Кажется, что образ тела в искусстве XX века организован согласно трем крупным регистрам: механизированное тело, искаженное тело, тело красоты. Нужно ли добавлять, что значение тела в художественной образности и в художественных практиках выросло настолько, что оно стало навязчивой мыслью последних лет XX века?
Образ механизированного тела отражает культуру спорта и гимнастики, рационализацию рабочего процесса конца XIX века, политику народной гигиены, и вообще политику с ее организованными массами и парадами.
Несмотря на насилие I Мировой войны, этот образ продолжает доминировать в 1930‑е годы, как если бы никакого пересмотра понятий не произошло. Механизированное тело вновь появляется в последние двадцать лет XX века в своей фантазматической версии с техническими протезами и биотехнологиями.
С этой точки зрения искусство продолжает работать со старыми динамическими и оптимистическими социальными представлениями о теле, и оно снова способствует их распространению, более того, их вездесущности — с помощью рекламы и мира зрелищ, с которым его все больше ассоциируют.
Мы видим настоящую одержимость механизированным телом, способным на любые достижения. Она становится заметной начиная еще с великолепного символа XX века, «Механической головы» (1919) Рауля Османна, которую также называют «Дух нашего времени». Речь идет о голове деревянного манекена с различными механическими протезами, линейкой и серийным номером на лбу — это еще не татуировка концентрационного лагеря и не товарный штрих–код, но может ими стать. Футуризм, конструктивизм, Дада, фотография и хореография Баухауса с их монтажом, совмещающим тело и детали машин, осветленными фотографиями, рабочей формой и сценическими костюмами в духе продуктивизма, прославляют тело как норму и эталон, тело цивилизации рабочих и производителей. Отныне новый индивид — это механизированный, стандартизированный человек, человек Родченко и Шлеммера, танцор механического балета, инженер мира и строитель будущего.
Эта одержимость ясно представлена в самом центре изображений нового человека в искусстве немецкого нацизма и итальянского фашизма, в советском сталинистском искусстве. Однако в то же время мы находим ее в мексиканской монументальной настенной живописи с ее мускулистыми героями, атлетами свободы, восстающими, чтобы сорвать свои цепи.
Акцент все чаще ставится на прославлении и достаточно редко на критике.

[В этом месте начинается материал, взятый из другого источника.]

Reaction: NAD+ + H2O + L-Isoleucine <-> NADH + H+ + NH3 + 3-Methyl-2-oxopentanoate (SABIO-RK)

Bacillus badius: phenylalanine dehydrogenase (EC 1.4.1.20), pdh (Q59224). Source: Discrimination of aliphatic substrates by a single amino acid substitution in Bacillus badius and Bacillus sphaericus phenylalanine dehydrogenases (PMID 19270409).
  - L-Isoleucine + NAD+ + H2O => 3-Methyl-2-oxopentanoate + NADH + H+ + NH3
  values for mutant G123S N-terminal His6-tagged, 25.0 °C: Km(L-Isoleucine) 0.0038 M, kcat(L-Isoleucine) 1.48 s^-1, kcat/Km(L-Isoleucine) 390 M^-1 s^-1
Lysinibacillus sphaericus: phenylalanine dehydrogenase (EC 1.4.1.20), pdh (P23307). Source: Single amino acid substitution in Bacillus sphaericus phenylalanine dehydrogenase dramatically increases its discrimination between phenylalanine and tyrosine substrates (PMID 12234181).
  - NAD+ + L-Isoleucine + H2O => 3-Methyl-2-oxopentanoate + NADH + NH3; rate law Michaelis-Menten; recombinant; pH 10.4, 25 °C; Km(L-Isoleucine) 0.00014 ± 2.3e-05 M, concentration(NAD+) 0.0025 M, kcat 0.14 ± 0.009 s^-1, kcat/Km(L-Isoleucine) 1000 M^-1 s^-1
  - NAD+ + H2O + L-Isoleucine => NH3 + NADH + 3-Methyl-2-oxopentanoate
  - H2O + L-Isoleucine + NAD+ => NH3 + 3-Methyl-2-oxopentanoate + NADH
  - NAD+ + L-Isoleucine + H2O => NH3 + NADH + 3-Methyl-2-oxopentanoate
  - NADH + 3-Methyl-2-oxopentanoate + NH3 => H2O + NAD+ + L-Isoleucine; rate law Michaelis-Menten; recombinant; pH 8.6, 25 °C; kcat/Km(3-Methyl-2-oxopentanoate) 550 M^-1 s^-1, concentration(NADH) 0.0001 M, kcat 7.2 ± 0.4 s^-1, Km(3-Methyl-2-oxopentanoate) 0.013 ± 0.0018 M
  - 3-Methyl-2-oxopentanoate + NADH + NH3 => NAD+ + H2O + L-Isoleucine
  - NADH + NH3 + 3-Methyl-2-oxopentanoate => H2O + L-Isoleucine + NAD+
  - NH3 + 3-Methyl-2-oxopentanoate + NADH => NAD+ + L-Isoleucine + H2O
  - NADH + NH3 + 3-Methyl-2-oxopentanoate => NAD+ + H2O + L-Isoleucine
Lysinibacillus sphaericus: phenylalanine dehydrogenase (EC 1.4.1.20), pdh (P23307). Source: Discrimination of aliphatic substrates by a single amino acid substitution in Bacillus badius and Bacillus sphaericus phenylalanine dehydrogenases (PMID 19270409).
  - NAD+ + H2O + L-Isoleucine => 3-Methyl-2-oxopentanoate + H+ + NADH + NH3
  values for mutant G124S N-terminal His6-tagged, 25.0 °C: Km(L-Isoleucine) 0.00019 M, kcat(L-Isoleucine) 0.68 s^-1, kcat/Km(L-Isoleucine) 3600 M^-1 s^-1
Streptomyces fradiae: valine dehydrogenase (NADP+) (EC 1.4.1.8), vdh (P40176). Source: Valine dehydrogenase from Streptomyces fradiae: purification and properties (PMID 3269392).
  - H2O + L-Isoleucine + NAD+ => 3-Methyl-2-oxopentanoate + NH3 + H+ + NADH; tissue mycelium; rate law Michaelis-Menten; pH 10.6, 30 °C; Km(L-Isoleucine) 0.00118 ± 3e-05 M, concentration(L-Isoleucine) 0.0002 to 0.02 M, concentration(NAD+) 0.0015 M
  - 3-Methyl-2-oxopentanoate + H+ + NADH + NH3 => L-Isoleucine + NAD+ + H2O; tissue mycelium; rate law Michaelis-Menten; pH 8.8, 30 °C; concentration(NADH) 0.0001 M, concentration(3-Methyl-2-oxopentanoate) 0.0001 to 0.02 M, concentration(NH3) 0.1 M, Km(3-Methyl-2-oxopentanoate) 0.00333 ± 7e-05 M
Thermoactinomyces intermedius: phenylalanine dehydrogenase (EC 1.4.1.20), pdh (P22823). Source: Site-directed mutagenesis of a hexapeptide segment involved in substrate recognition of phenylalanine dehydrogenase from Thermoactinomyces intermedius (PMID 8407879).
  - L-Isoleucine + NAD+ + H2O => NADH + NH3 + 3-Methyl-2-oxopentanoate; pH 10.8, 22 °C; Km(L-Isoleucine) 9e-05 M, kcat 0.24 s^-1, concentration(NAD+) 0.0005 M, concentration(unknown compound) 0.021 mg/ml, kcat/Km(L-Isoleucine) 2600 M^-1 s^-1
  - H2O + L-Isoleucine + NAD+ => NADH + NH3 + 3-Methyl-2-oxopentanoate
  - 3-Methyl-2-oxopentanoate + NADH + NH3 => H2O + L-Isoleucine + NAD+; pH 9.5, 22 °C; concentration(NADH) 0.0001 M, Km(3-Methyl-2-oxopentanoate) 0.013 M, kcat/Km(3-Methyl-2-oxopentanoate) 2000 M^-1 s^-1, concentration(NH3) 0.2 M, kcat 26 s^-1
  - NH3 + NADH + 3-Methyl-2-oxopentanoate => L-Isoleucine + NAD+ + H2O
Reaction: (E)-cinnamoyl-CoA (MNXM1372622) + glycine (MNXM29) = N-cinnamoylglycine (MNXM46830) + CoA (MNXM727276)
Mass and charge balanced.
Compounds:
- (E)-cinnamoyl-CoA (MNXM1372622; chebi:57252), C30H38N7O17P3S, charge -4, SMILES CC(C)(COP(=O)([O-])OP(=O)([O-])OC[C@H]1O[C@@H](N2C=NC3=C2N=CN=C3N)[C@H](O)[C@@H]1OP(=O)([O-])[O-])[C@@H](O)C(=O)NCCC(=O)NCCSC(=O)/C=C/C1=CC=CC=C1
- glycine (MNXM29; chebi:57305), C2H5NO2, charge 0, SMILES [NH3+]CC(=O)[O-]
- N-cinnamoylglycine (MNXM46830; chebi:68616), C11H11NO3, charge 0, SMILES O=C(O)CNC(=O)/C=C/C1=CC=CC=C1
- CoA (MNXM727276; chebi:57287), C21H32N7O16P3S, charge -4, SMILES CC(C)(COP(=O)([O-])OP(=O)([O-])OC[C@H]1O[C@@H](N2C=NC3=C2N=CN=C3N)[C@H](O)[C@@H]1OP(=O)([O-])[O-])[C@@H](O)C(=O)NCCC(=O)NCCS

The same reaction in each source database:
- MetaCyc: (E)-cinnamoyl-CoA + glycine = N-(cinnamoyl)glycine + coenzyme A + H+
- ModelSEED: Glycine + Cinnamoyl-CoA = CoA + H+ + 2-[(2E)-3-phenylprop-2-enamido]acetate

Names: glycine N-acyltransferase
EC numbers: 2.3.1.13 (glycine N-acyltransferase)
Source identifiers: MetaCyc RXN-15658, ModelSEED rxn47882
MetaNetX MNXR119527
Pathway figure: Post-induction repression of IFNB expression by YY1 in TLR3 signaling pathway
Paper: Nuclear Factor κB Subunits RelB and cRel Negatively Regulate Toll-like Receptor 3-mediated β-Interferon Production via Induction of Transcriptional Repressor Protein YY1. Jakub Siednienko, et al. J Biol Chem. 2011 Dec 30;286(52):44750-44763. PMC3247990, F8
Automatic matches of the figure's words to Homo sapiens gene names (unchecked): TLR3, RELB, TBK1, YY1, IRF3, IRF7, PRD

Caption: Schematic representation of post-induction repression of IFN-β expression by YY1 in TLR3 signaling pathway. TLR3 is engaged by a dsRNA ligand (e.g. poly(I:C)) promoting activation of the TRIF/TBK1/inducible IκB kinase pathway leading to the binding of IRF3 and IRF7 to the PRD I/III domain of the IFN-β promoter. This results in increased transcriptional activation of the IFN-β gene. TLR3 is a poor activator of the classical NF-κB pathway and especially p65 but can strongly stimulate the nuclear translocation of the Rel subunits RelB and c-Rel followed by induction of YY1. The latter translocates to the nucleus in response to TLR3 signaling, where it displaces IRF7 from the IFN-β promoter resulting in post-induction repression of IFN-β expression.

Даже дадаизм двойственен в оценке механического человека, и мы не знаем, осуждает он его или воспевает (например у Пикабиа). Фактически на рубеже 1920‑х — 1930‑х годов мы видим распространение вопроса о новом человеке и приспособленном для его функционирования рае (аде) технических сообществ. Рассуждения об этом новом человеке, порожденном наукой и промышленностью, слишком часто подпитывались надеждами на советскую революцию и были далеки от негативности. Люди действительно ждали благоприятного будущего, лучшего из миров, мира рабочих, атлетов и полубогов организованного технократического общества. С этой точки зрения продукция тоталитарного искусства продолжает волюнтаристскую мечту об идеальном городе, добавляя к ней стереотипы мифологизированного прошлого и каноны академизма, особенно в нацистском искусстве.
В противовес позитивному взгляду на тело ужасы войны 1914–1918 годов и последовавших за ней революций и гражданских войн иначе отозвались в художественной образности. Дадаистские коллажи (особенно коллажи берлинских дадаистов, сильнее всего отмеченные политическим и военным насилием), военная живопись, иконография немецких художников Новой вещественности, рисунки и фотомонтаж 1920‑х годов показывают расчлененные, вывихнутые, искаженные тела, изуродованные и искалеченные лица.
Однако смущает то, что отражения этих ужасов в искусстве не пропорциональны пушечному мясу ни по количеству, ни по интенсивности. Искусство не вышло на уровень катастрофы.
Тому было несколько причин.
С одной стороны, существуют границы эстетизации ужаса, пределы, которые мы различаем через двадцать лет в феномене концентрационных лагерей. Ужас никогда не принимается искусством легко, особенно когда оно не стремится быть документальным[1229]
. Военная фотография, обремененная тяжестью аппаратуры, по–настоящему не свидетельствовала об ужасе траншей, а когда ей это удавалось, ее запрещали как по политическим причинам, так и из сочувствия жертвам. Что касается «новостных лент», которые показывали во время I Мировой войны и русской революции, то по техническим или пропагандистским причинам это всегда была кинематографическая реконструкция, монтаж: никто не снимал на передовой, а если бы такие съемки и велись, вряд ли их результаты разрешили бы показывать. Может быть, только несколько художников в рамках официальной традиции батальной живописи оставили сильные свидетельства о войне, практически не существующей в искусстве.